(Items from a data source)
Exchange and demand reactions in Agrilactobacillus composti DSM 18527 = JCM 14202
Subsystem of Lactobacillus composti DSM 18527 = JCM 14202 (Tjmoutinho/Lactobacillus), a genome-scale metabolic model of Agrilactobacillus composti DSM 18527 = JCM 14202. It holds 94 reactions.

Boundary reactions, extracellular, both ways: H+; L-methionine R-oxide; Pb; Glycine; L-alanylglycine; ala-L-Thr-L; ala-L-glu-L; Salicin; Cd2+; GLUM; D-Fructose; Glycerol-3-phosphate; H2O; Cu2+; L-Arabinose; D-Mannitol; Cys-Gly; GLCN; NH3; Ni2+; Fe2+; Maltose; Glycerol; Gly-Met; Phosphate; L-Methionine; Choline sulfate; Zn2+; Choline; ala-L-asp-L; D-Glucose; Sucrose; Dulcose; Gly-Phe; D-Serine; L-Serine; Xylose; D-Methionine; N-Acetyl-D-glucosamine; Butyro-betaine; Gly-Cys; Ursin; XAN; Gly-Gln; Allantoin; Sorbitol; D-Alanine; Galactose; Cytosine; Mg; D-Mannose; Thiamin; L-Lysine; BET; Gly-Tyr; Sulfate; fe3; Na+; Mn2+; Co2+; ARSENOBETAINE; L-Methionine S-oxide; Hg2+; Ala-Leu; gly-asp-L; TRHL; HYXN; crotonobetaine; gly-pro-L; H2S2O3; Gly-Leu; BIOT; O2; gly-glu-L; Ala-Gln; Uracil; L-Glutamine; met-L-ala-L; gly-asn-L; K+; Ala-His; CELB; L-Inositol; CO2; Cl-; ocdca; Heme; L-Isoleucine; Ca2+; Folate; Menaquinone 7; Spermidine; PAN.

Boundary reactions, cytosol, both ways: Biomass.
One subsystem of AGORA2 Escherichia coli KTE141, a genome-scale metabolic model of Escherichia coli KTE141, version 2.01: 3 reactions and 4 genes.

reaction | equation | compartment | EC | gene rule | PMID
2-Isopentenyl-diphosphate:ATP delta2-isopentenyltransferase | ATP + Dimethylallyl diphosphate + H+ <-> Isopentenyladenosine-5-triphosphate + Diphosphate | cytosol | - | A1YS_RS04950 or WP_000764731.1 | -
O-Acetyl-L-serine acetate-lyase (adding N6-substituted adenine) | O-Acetyl-L-serine + trans-Zeatin <-> Acetate + H+ + Lupinate | cytosol | - | WP_001192278.1 or WP_001109213.1 | -
2-Isopentenyl-diphosphate:ADP delta2-isopentenyltransferase | ADP + Dimethylallyl diphosphate + H+ <-> Isopnetenyladenosine-5-diphosphate + Diphosphate | cytosol | - | WP_000764731.1 or A1YS_RS04950 | -

Genes: A1YS_RS04950, WP_000764731.1, WP_001192278.1, WP_001109213.1

Subsystem: Zeatin biosynthesis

Directions for this task =
Output each record above exactly, omitting nothing.

Task response =
Exchange and demand reactions in Agrilactobacillus composti DSM 18527 = JCM 14202
Subsystem of Lactobacillus composti DSM 18527 = JCM 14202 (Tjmoutinho/Lactobacillus), a genome-scale metabolic model of Agrilactobacillus composti DSM 18527 = JCM 14202. It holds 94 reactions.

Boundary reactions, extracellular, both ways: H+; L-methionine R-oxide; Pb; Glycine; L-alanylglycine; ala-L-Thr-L; ala-L-glu-L; Salicin; Cd2+; GLUM; D-Fructose; Glycerol-3-phosphate; H2O; Cu2+; L-Arabinose; D-Mannitol; Cys-Gly; GLCN; NH3; Ni2+; Fe2+; Maltose; Glycerol; Gly-Met; Phosphate; L-Methionine; Choline sulfate; Zn2+; Choline; ala-L-asp-L; D-Glucose; Sucrose; Dulcose; Gly-Phe; D-Serine; L-Serine; Xylose; D-Methionine; N-Acetyl-D-glucosamine; Butyro-betaine; Gly-Cys; Ursin; XAN; Gly-Gln; Allantoin; Sorbitol; D-Alanine; Galactose; Cytosine; Mg; D-Mannose; Thiamin; L-Lysine; BET; Gly-Tyr; Sulfate; fe3; Na+; Mn2+; Co2+; ARSENOBETAINE; L-Methionine S-oxide; Hg2+; Ala-Leu; gly-asp-L; TRHL; HYXN; crotonobetaine; gly-pro-L; H2S2O3; Gly-Leu; BIOT; O2; gly-glu-L; Ala-Gln; Uracil; L-Glutamine; met-L-ala-L; gly-asn-L; K+; Ala-His; CELB; L-Inositol; CO2; Cl-; ocdca; Heme; L-Isoleucine; Ca2+; Folate; Menaquinone 7; Spermidine; PAN.

Boundary reactions, cytosol, both ways: Biomass.
One subsystem of AGORA2 Escherichia coli KTE141, a genome-scale metabolic model of Escherichia coli KTE141, version 2.01: 3 reactions and 4 genes.

reaction | equation | compartment | EC | gene rule | PMID
2-Isopentenyl-diphosphate:ATP delta2-isopentenyltransferase | ATP + Dimethylallyl diphosphate + H+ <-> Isopentenyladenosine-5-triphosphate + Diphosphate | cytosol | - | A1YS_RS04950 or WP_000764731.1 | -
O-Acetyl-L-serine acetate-lyase (adding N6-substituted adenine) | O-Acetyl-L-serine + trans-Zeatin <-> Acetate + H+ + Lupinate | cytosol | - | WP_001192278.1 or WP_001109213.1 | -
2-Isopentenyl-diphosphate:ADP delta2-isopentenyltransferase | ADP + Dimethylallyl diphosphate + H+ <-> Isopnetenyladenosine-5-diphosphate + Diphosphate | cytosol | - | WP_000764731.1 or A1YS_RS04950 | -

Genes: A1YS_RS04950, WP_000764731.1, WP_001192278.1, WP_001109213.1

Subsystem: Zeatin biosynthesis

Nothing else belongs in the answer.